“Even kill us, even ride on us.” How a Kuban village struggles with a landfill surrounded by rice paddies
The village of Poltava thundered throughout the country in April 2023. Local residents blocked the road along Telman Street for several days. People took turns on duty to keep the garbage trucks out. At some point, the truck literally began to run into people. One elderly woman lost consciousness, but the rest of the protesters were not seriously injured.
The police stood by and watched blankly. As a result, the next day, a man in a wheelchair drove out to the bridge leading to the landfill. He held a banner reading “Stop the Garbage Genocide” in his hand and refused to leave until he spoke to the local police chief. Finally, the head of the district, Yuri Vasin, came to him, and only then was it possible to agree with the pensioner.
The confrontation around the landfill in the village has been going on for almost two years. A small dump was in Poltava since Soviet times, but the garbage did not bother the locals too much. Everything changed in the fall of 2021, when the villagers found out that waste from almost all over the region would be brought to them. Already in the winter of that year, more than a thousand people took to the first street protest action. The journalist Gleb Pyanykh, known for the Maximum program with “scandals, intrigues and investigations,” even came to Poltavaskaya. The Kuban security forces could not stand the intrigue: the reporter was detained almost immediately .
Until November 2021, Natalya Garyaeva did not think at all about the landfill in her native village. The woman developed her own business: her family owns the largest car repair shop in the area and several stores. Now she calls herself the leader of the protest – and other villagers agree with this.
We agreed to an interview with Natalia in one of the buildings of her company. A courteous employee of the company meets us at the door, opens the massive wooden doors and leads us into the boss’s office. Natalya asks to wait a bit – she is talking on the phone, sitting in a massive leather chair. A large table in front of her is lined with flowers – the day before the meeting, Garyaeva had a birthday.

In May, Natalya Garyaeva several times went to solo pickets and demanded a meeting with the governor of Kuban / Photo: Alina Desyatnichenko for New Tab
“I was living my life when the people who live closest to the landfill started to panic. All! Catastrophe! You can leave the village, – says Natalia. – I considered myself apolitical, always busy. But when I found out about the scale of the problem, I actively joined the fight.”
Previously, garbage from resort towns, including Tuapse and Sochi, was taken to another landfill among the fields – Belorechensky (about 250 km from Sochi). In 2021, they decided to close it, as it was 1.5 times full. Then the question arose before the Kuban authorities: where to carry tons of garbage?
It was not possible to conclude a contract for the transportation of waste from Sochi for almost 2 billion – not a single application was submitted for the competition, not a single landfill in the region was ready to accept such volumes of garbage. Then the regional Ministry of Fuel and Energy Complex and Housing and Public Utilities reported in their social networks that they were considering the option of a landfill in the village of Poltavskaya.
Natalya says: no one officially warned the inhabitants of the village that they would be transported garbage from the resorts of Tuapse and Sochi. This became known only from documents leaked to the network from a meeting of the interdepartmental commission. According to Garyaeva, the volume of waste should have increased by 5-6 times.
The fact is, says Natalya, that the authorities of the Krasnodar Territory considered a small dump in Poltava to be a MSW landfill. But if a landfill is any, even a spontaneously equipped place where garbage is dumped, then only a specially equipped facility can be a landfill. For example, a landfill should have infrastructure for isolating waste with groundwater, collecting and filtering toxic effluents, and removing landfill gas.
What else distinguishes a landfill from a landfill?

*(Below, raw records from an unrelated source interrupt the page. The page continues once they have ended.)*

CASP8 (caspase 8, apoptosis-related cysteine peptidase)
Signalling relations curated in SPIKE. Organism: Homo sapiens.

Member of: ripoptosome (complex); casp8-CFLAR (complex); TNF-alpha induced complex II (complex); TNF-alpha induced complex IIb (complex); secondary DISC (complex); caspases, initiator (family); pid_m_201619_FASLG/FAS/FADD/FAF1/Caspase 8 (complex)
Upstream: ATM regulates (effect not stated) CASP8 by phosphorylation [Matsuoka 2007, PMID 17525332]
Upstream: CASP3 activates (+) CASP8 by proteolytic processing. feedback activation loop [Slee 1999, PMID 9922454]
Upstream: CASP8AP2 activates (+) CASP8 by physical interaction [Imai 1999, PMID 10235259]
Upstream: E2F1 activates (+) CASP8 by transcription regulation. Generated from Curie catalysis cre916 and reaction () [Calzone 2008, PMID 18319725]
Upstream: IRF1 activates (+) CASP8 by transcription regulation [Frontini 2009, PMID 19129219] [Ruiz-Ruiz 2004, PMID 14993214]
Upstream: HIP1 activates (+) CASP8. Extracted automatically from Kegg XML filespath:hsa05040
Upstream: CASP2 activates (+) CASP8 by proteolytic processing [Shin 2005, PMID 16193064] [Lin 2004, PMID 15262979]
Upstream: CFLAR inhibits (-) CASP8 by physical interaction [Scaffidi 1999, PMID 9880531]
Upstream: FADD activates (+) CASP8 by physical interaction [Boldin 1996, PMID 8681376]
Downstream: CASP8 activates (+) CASP6 [Kruyt 2008, PMID 18329793]
Downstream: CASP8 activates (+) CASP7. Also Extracted automatically from Kegg XML filespath:hsa04210 [Kruyt 2008, PMID 18329793]
Downstream: CASP8 activates (+) BID by proteolytic processing [Li 1998, PMID 9727492] [Luo 1998, PMID 9727491]
Downstream: CASP8 inhibits (-) MAP3K14 by proteolytic processing [Hu 2000, PMID 10753878]
Downstream: CASP8 inhibits (-) TRAF1 by proteolytic processing [Leo 2001, PMID 11098060]
Downstream: CASP8 inhibits (-) AR by proteolytic processing [Wellington 1998, PMID 9535906]
Downstream: CASP8 activates (+) TP63 by proteolytic processing [Sayan 2007, PMID 17581882]
Downstream: CASP8 activates (+) TP73 by proteolytic processing [Sayan 2008, PMID 18362891]
Downstream: CASP8 inhibits (-) RIPK1 by proteolytic processing [Sakurai 2003, PMID 12842894] [DiDonato 1996, PMID 8657102] [Chaudhary 2000, PMID 11002417] [Kim 2000, PMID 11002422] [Heissmeyer 1999, PMID 10469655] [Petro 2001, PMID 11042193]
Downstream: CASP8 activates (+) PAK2 by proteolytic processing [Fischer 2006, PMID 16186808]
Downstream: CASP8 activates (+) CASP3 by proteolytic processing [Rank 2001, PMID 11437602] [Stennicke 1998, PMID 9765224]
Interacts with: RPAIN (IP) [PMID 12887920]; RIPK1 (Y2H) [PMID 17145710]; TRADD (Y2H) [PMID 17145710]; NUCLEOLIN [PMID 17290218]; NUCB2 [PMID 18154733]; NUCB1 [PMID 18154733]; FAS (Y2H) [PMID 16498403, 17145710]; FASLG (Y2H) [PMID 16498403, 17145710]; VIM (IP) [PMID 16169070]; ARC (IP) [PMID 18245485]; CASP10 (Y2H) [PMID 11717445, 17145710, 17159907]; TOPORS (IP) [PMID 17290218]; UPK3B [PMID 11260720]; CASP8 [PMID 11717445, 16169070]; CASP8 [PMID 11717445, 16169070]; BCAP31 (Y2H) [PMID 9334338, 17145710]; TFCP2 (IP) [PMID 16169070, 16713569]; TRAF6 [PMID 16920630]; TRAF2 (Y2H) [PMID 17145710]; TRAF1 (Y2H) [PMID 17145710]; MAPK1 (IP) [PMID 17290218]; MAPK3 (IP) [PMID 17290218]; CHD3 (IP) [PMID 16169070]; HSPA5 [PMID 19632185]; OTUD7B (IP) [PMID 19427028]
Interacts with: CASP8AP2 (Y2H) [PMID 10235259]; BIRC2 (Y2H) [PMID 17145710]; CDK5R1 [PMID 11260720]; CFLAR (Y2H) [PMID 17145710, 17159907]; SQSTM1 (IP) [PMID 19427028]; TNFRSF10A [PMID 19427028]; FADD (Y2H) [PMID 11717445, 17145710, 17159907]; TNFSF10 (Y2H) [PMID 17145710]; EDA2R (Y2H) [PMID 17145710]; AR (IP) [PMID 16713569, 17170703]; TAP1 (IP) [PMID 18328427]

The residents of the village, recalls Garyaeva, did not want to accept garbage from Sochi and Tuapse at all, and they went out to protest. As a result, the authorities abandoned this idea – instead, waste from the neighboring Crimean and Slavyansk regions was taken to Poltava. Strings of garbage trucks pulled into the village and the landfill turned into a giant, fetid landfill, poisoning not only fertile soil, but also people’s lives.
How a Soviet landfill became a family business
The house of pensioner Lyudmila Borisovna Grishkova is located half a kilometer from the current landfill. She recalls that she moved to the village in 1989 – then next to her house there were only treatment facilities and a huge meadow. Immediately behind it was a small district dump.